Project 1 → Hortus Siccus
BRIEF
ISTD, Not Just Fleurons: consider plants in their broadest sense to develop an eye-catching, informative outcome that celebrates plants and the concept of the garden.
CONCEPT
A Herbarium is a collection of pressed, dried plants. Hortus Siccus is the Latin name, translating to dry garden. My outcome approaches the theme of gardens through this unconventional lens, focussing on the Herbarium at Kew Gardens. Through an interview with Kew taxonomist and researcher, Dr. David Goyder, Hortus Siccus explores Kew’s Herbarium from its complex past to its current research, and the way it hopes to navigate the future.
SOLUTION
The publication’s format mimics a plant press, which are used to dry specimens.
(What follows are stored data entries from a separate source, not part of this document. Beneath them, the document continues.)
Tetrahydrofolate interconversion in Pyrrhoderma noxium

Class: One-carbon metabolism. Proteins placed by automatic annotation (unreviewed entries).

Member: glycine hydroxymethyltransferase (EC 2.1.2.1). Genes: PNOK_0301500 (A0A286ULD8)
  (6R)-5,10-methylene-5,6,7,8-tetrahydrofolate + glycine + H2O = (6S)-5,6,7,8-tetrahydrofolate + L-serine [RHEA:15481]
Member: formate--tetrahydrofolate ligase (EC 6.3.4.3). Genes: PNOK_0416900 (A0A286UHY9)
  (6S)-5,6,7,8-tetrahydrofolate + formate + ATP = (6R)-10-formyltetrahydrofolate + ADP + phosphate [RHEA:20221]
Other members. Genes: PNOK_0512100 (A0A286UKQ3), PNOK_0093700 (A0A286UW93)
Tetrahydrofolate interconversion in Ploceus nigricollis

Class: One-carbon metabolism. Proteins placed by automatic annotation (unreviewed entries).

Member: glycine hydroxymethyltransferase (EC 2.1.2.1). Genes: Shmt1 (PLONIG_R11340, A0A7L0YN78)
  (6R)-5,10-methylene-5,6,7,8-tetrahydrofolate + glycine + H2O = (6S)-5,6,7,8-tetrahydrofolate + L-serine [RHEA:15481]
Member: methylenetetrahydrofolate reductase (NADPH) (EC 1.5.1.53); methylenetetrahydrofolate reductase [NAD(P)H] (EC 1.5.1.20). Genes: Mthfr (PLONIG_R09576, A0A7L0YYG5)
  (6S)-5-methyl-5,6,7,8-tetrahydrofolate + NADP(+) = (6R)-5,10-methylene-5,6,7,8-tetrahydrofolate + NADPH + H(+) [RHEA:19817]
Member: formate--tetrahydrofolate ligase (EC 6.3.4.3). Genes: Mthfd1l (PLONIG_R00784, A0A7L0YS27)
  (6S)-5,6,7,8-tetrahydrofolate + formate + ATP = (6R)-10-formyltetrahydrofolate + ADP + phosphate [RHEA:20221]
Member: methenyltetrahydrofolate cyclohydrolase (EC 3.5.4.9); formate--tetrahydrofolate ligase (EC 6.3.4.3). Genes: Mthfd1 (PLONIG_R06582, A0A7L0Y8A6)
  (6R)-5,10-methenyltetrahydrofolate + H2O = (6R)-10-formyltetrahydrofolate + H(+) [RHEA:23700]
  (6S)-5,6,7,8-tetrahydrofolate + formate + ATP = (6R)-10-formyltetrahydrofolate + ADP + phosphate [RHEA:20221]
Other members. Genes: Shmt2_0 (PLONIG_R10312, A0A7L0YG42), Shmt2_1 (PLONIG_R07396, A0A7L0Z4Z2)
Tetrahydrofolate interconversion in Shewanella hanedai

Class: One-carbon metabolism. Proteins placed by automatic annotation (unreviewed entries).

Member: glycine hydroxymethyltransferase (EC 2.1.2.1). Genes: glyA (FN961_18985, A0A553JK05), glyA (FN961_14790, A0A553JM35)
  (6R)-5,10-methylene-5,6,7,8-tetrahydrofolate + glycine + H2O = (6S)-5,6,7,8-tetrahydrofolate + L-serine [RHEA:15481]
Member: methylenetetrahydrofolate reductase (NADH) (EC 1.5.1.54); methylenetetrahydrofolate reductase [NAD(P)H] (EC 1.5.1.20). Genes: metF (FN961_00585, A0A553JUN5)
  (6S)-5-methyl-5,6,7,8-tetrahydrofolate + NAD(+) = (6R)-5,10-methylene-5,6,7,8-tetrahydrofolate + NADH + H(+) [RHEA:19821]
Member: formate--tetrahydrofolate ligase (EC 6.3.4.3). Genes: fhs (FN961_02885, A0A553JU14)
  (6S)-5,6,7,8-tetrahydrofolate + formate + ATP = (6R)-10-formyltetrahydrofolate + ADP + phosphate [RHEA:20221]
Member: methylenetetrahydrofolate dehydrogenase (NADP(+)) (EC 1.5.1.5); methenyltetrahydrofolate cyclohydrolase (EC 3.5.4.9). Genes: folD (FN961_09930, A0A553JPM0)
  (6R)-5,10-methylene-5,6,7,8-tetrahydrofolate + NADP(+) = (6R)-5,10-methenyltetrahydrofolate + NADPH [RHEA:22812]
  (6R)-5,10-methenyltetrahydrofolate + H2O = (6R)-10-formyltetrahydrofolate + H(+) [RHEA:23700]
Organism: Pachyramphus minor. Proteins placed by automatic annotation (unreviewed entries).

Member: glycine hydroxymethyltransferase (EC 2.1.2.1). Genes: Shmt1 (PACMIN_R13067, A0A7K5CXF9)
  (6R)-5,10-methylene-5,6,7,8-tetrahydrofolate + glycine + H2O = (6S)-5,6,7,8-tetrahydrofolate + L-serine [RHEA:15481]
Member: methylenetetrahydrofolate reductase (NADPH) (EC 1.5.1.53); methylenetetrahydrofolate reductase [NAD(P)H] (EC 1.5.1.20). Genes: Mthfr (PACMIN_R06387, A0A7K5CVR6)
  (6S)-5-methyl-5,6,7,8-tetrahydrofolate + NADP(+) = (6R)-5,10-methylene-5,6,7,8-tetrahydrofolate + NADPH + H(+) [RHEA:19817]
Other members. Genes: Mthfd1l (PACMIN_R12483, A0A7K5CPU1), Shmt2 (PACMIN_R01140, A0A7K5D805), Mthfd1 (PACMIN_R05598, A0A7K5DCC7)

Pathway: tetrahydrofolate interconversion (one-carbon metabolism) in Pachyramphus minor.
Organism: Flavobacterium psychrolimnae. Proteins placed by automatic annotation (unreviewed entries).

Member: glycine hydroxymethyltransferase (EC 2.1.2.1). Genes: glyA (DR980_06825, A0A366B355)
  (6R)-5,10-methylene-5,6,7,8-tetrahydrofolate + glycine + H2O = (6S)-5,6,7,8-tetrahydrofolate + L-serine [RHEA:15481]
Member: methylenetetrahydrofolate reductase (NADH) (EC 1.5.1.54); methylenetetrahydrofolate reductase [NAD(P)H] (EC 1.5.1.20). Genes: metF (DR980_15195, A0A366AXF3)
  (6S)-5-methyl-5,6,7,8-tetrahydrofolate + NAD(+) = (6R)-5,10-methylene-5,6,7,8-tetrahydrofolate + NADH + H(+) [RHEA:19821]
Member: methenyltetrahydrofolate cyclohydrolase (EC 3.5.4.9); methylenetetrahydrofolate dehydrogenase (NADP(+)) (EC 1.5.1.5). Genes: folD (DR980_08925, A0A366AZD5)
  (6R)-5,10-methenyltetrahydrofolate + H2O = (6R)-10-formyltetrahydrofolate + H(+) [RHEA:23700]
  (6R)-5,10-methylene-5,6,7,8-tetrahydrofolate + NADP(+) = (6R)-5,10-methenyltetrahydrofolate + NADPH [RHEA:22812]

Pathway: tetrahydrofolate interconversion (one-carbon metabolism) in Flavobacterium psychrolimnae.
Tetrahydrofolate interconversion in Ectothiorhodospira mobilis

Class: One-carbon metabolism. Proteins placed by automatic annotation (unreviewed entries).

Member: glycine hydroxymethyltransferase (EC 2.1.2.1). Genes: glyA (SAMN05421721_10550, A0A1I4QPS2)
  (6R)-5,10-methylene-5,6,7,8-tetrahydrofolate + glycine + H2O = (6S)-5,6,7,8-tetrahydrofolate + L-serine [RHEA:15481]
Member: methylenetetrahydrofolate reductase (NADH) (EC 1.5.1.54); methylenetetrahydrofolate reductase [NAD(P)H] (EC 1.5.1.20). Genes: SAMN05421721_11930 (A0A1I4SNG8)
  (6S)-5-methyl-5,6,7,8-tetrahydrofolate + NAD(+) = (6R)-5,10-methylene-5,6,7,8-tetrahydrofolate + NADH + H(+) [RHEA:19821]
Member: methenyltetrahydrofolate cyclohydrolase (EC 3.5.4.9); methylenetetrahydrofolate dehydrogenase (NADP(+)) (EC 1.5.1.5). Genes: folD (SAMN05421721_10590, A0A1I4QR63)
  (6R)-5,10-methenyltetrahydrofolate + H2O = (6R)-10-formyltetrahydrofolate + H(+) [RHEA:23700]
  (6R)-5,10-methylene-5,6,7,8-tetrahydrofolate + NADP(+) = (6R)-5,10-methenyltetrahydrofolate + NADPH [RHEA:22812]
Organism: Pseudomonas brassicacearum. Proteins placed by automatic annotation (unreviewed entries).

Member: glycine hydroxymethyltransferase (EC 2.1.2.1). Genes: glyA (BK659_22890, A0A423GY93), glyA (BK659_18345, A0A423H416), glyA (BK659_02490, A0A423HD29), glyA (BK660_11665, A0A423I7H6), glyA (BK660_08685, A0A423I9D1), glyA (BK660_03230, A0A423IGY9)
  (6R)-5,10-methylene-5,6,7,8-tetrahydrofolate + glycine + H2O = (6S)-5,6,7,8-tetrahydrofolate + L-serine [RHEA:15481]
Member: methylenetetrahydrofolate reductase (NADH) (EC 1.5.1.54); methylenetetrahydrofolate reductase [NAD(P)H] (EC 1.5.1.20). Genes: BK659_18015 (A0A423H3X4), BK660_18795 (A0A423I0H8)
  (6S)-5-methyl-5,6,7,8-tetrahydrofolate + NAD(+) = (6R)-5,10-methylene-5,6,7,8-tetrahydrofolate + NADH + H(+) [RHEA:19821]
Member: methylenetetrahydrofolate dehydrogenase (NADP(+)) (EC 1.5.1.5); methenyltetrahydrofolate cyclohydrolase (EC 3.5.4.9). Genes: folD (BK660_05225, A0A423II14)
  (6R)-5,10-methylene-5,6,7,8-tetrahydrofolate + NADP(+) = (6R)-5,10-methenyltetrahydrofolate + NADPH [RHEA:22812]
  (6R)-5,10-methenyltetrahydrofolate + H2O = (6R)-10-formyltetrahydrofolate + H(+) [RHEA:23700]
Member: methenyltetrahydrofolate cyclohydrolase (EC 3.5.4.9); methylenetetrahydrofolate dehydrogenase (NADP(+)) (EC 1.5.1.5). Genes: folD (BK659_17345, A0A423H4A6)
  (6R)-5,10-methenyltetrahydrofolate + H2O = (6R)-10-formyltetrahydrofolate + H(+) [RHEA:23700]
  (6R)-5,10-methylene-5,6,7,8-tetrahydrofolate + NADP(+) = (6R)-5,10-methenyltetrahydrofolate + NADPH [RHEA:22812]

Pathway: tetrahydrofolate interconversion (one-carbon metabolism) in Pseudomonas brassicacearum.
Tetrahydrofolate interconversion in Sphingobacterium siyangense

Class: One-carbon metabolism. Proteins placed by automatic annotation (unreviewed entries).

Member: glycine hydroxymethyltransferase (EC 2.1.2.1). Genes: glyA (BCY89_24520, A0A420G366)
  (6R)-5,10-methylene-5,6,7,8-tetrahydrofolate + glycine + H2O = (6S)-5,6,7,8-tetrahydrofolate + L-serine [RHEA:15481]
Member: methylenetetrahydrofolate reductase (NADH) (EC 1.5.1.54); methylenetetrahydrofolate reductase [NAD(P)H] (EC 1.5.1.20). Genes: BCY89_10625 (A0A420FMB5)
  (6S)-5-methyl-5,6,7,8-tetrahydrofolate + NAD(+) = (6R)-5,10-methylene-5,6,7,8-tetrahydrofolate + NADH + H(+) [RHEA:19821]
Member: methenyltetrahydrofolate cyclohydrolase (EC 3.5.4.9); methylenetetrahydrofolate dehydrogenase (NADP(+)) (EC 1.5.1.5). Genes: folD (BCY89_23365, A0A420G4Z9)
  (6R)-5,10-methenyltetrahydrofolate + H2O = (6R)-10-formyltetrahydrofolate + H(+) [RHEA:23700]
  (6R)-5,10-methylene-5,6,7,8-tetrahydrofolate + NADP(+) = (6R)-5,10-methenyltetrahydrofolate + NADPH [RHEA:22812]
Tetrahydrofolate interconversion in Cyclobacterium qasimii

Class: One-carbon metabolism. Proteins placed by automatic annotation (unreviewed entries).

Member: glycine hydroxymethyltransferase (EC 2.1.2.1). Genes: glyA (CQA01_44150, A0A512CI39)
  (6R)-5,10-methylene-5,6,7,8-tetrahydrofolate + glycine + H2O = (6S)-5,6,7,8-tetrahydrofolate + L-serine [RHEA:15481]
Member: methylenetetrahydrofolate reductase (NADH) (EC 1.5.1.54); methylenetetrahydrofolate reductase [NAD(P)H] (EC 1.5.1.20). Genes: CQA01_28570 (A0A512CDP0)
  (6S)-5-methyl-5,6,7,8-tetrahydrofolate + NAD(+) = (6R)-5,10-methylene-5,6,7,8-tetrahydrofolate + NADH + H(+) [RHEA:19821]
Member: methylenetetrahydrofolate dehydrogenase (NADP(+)) (EC 1.5.1.5); methenyltetrahydrofolate cyclohydrolase (EC 3.5.4.9). Genes: folD (CQA01_42100, A0A512CHL6)
  (6R)-5,10-methylene-5,6,7,8-tetrahydrofolate + NADP(+) = (6R)-5,10-methenyltetrahydrofolate + NADPH [RHEA:22812]
  (6R)-5,10-methenyltetrahydrofolate + H2O = (6R)-10-formyltetrahydrofolate + H(+) [RHEA:23700]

Kew has a high volume of type specimens, which are the original record and formal description of any species of plant. Playing on this link between the language of botany and typography, I created a series of type specimens: plants from the Herbarium brought to life with words. They represent the wildness of plants; lines of text intertwine and bend, traversing the grid without restriction. Following each type specimen, the same interview text is then set legibly. These neat, angular layouts create order which reflects the rigidity and hierarchy of plant taxonomy.
A small green booklet sits wihtin the main pages, symbolising a verdant plant at the beginning of the drying process, before losing its colour. This booklet provides a taxonomic breakdown of each of the specimens illustrated in the main publication.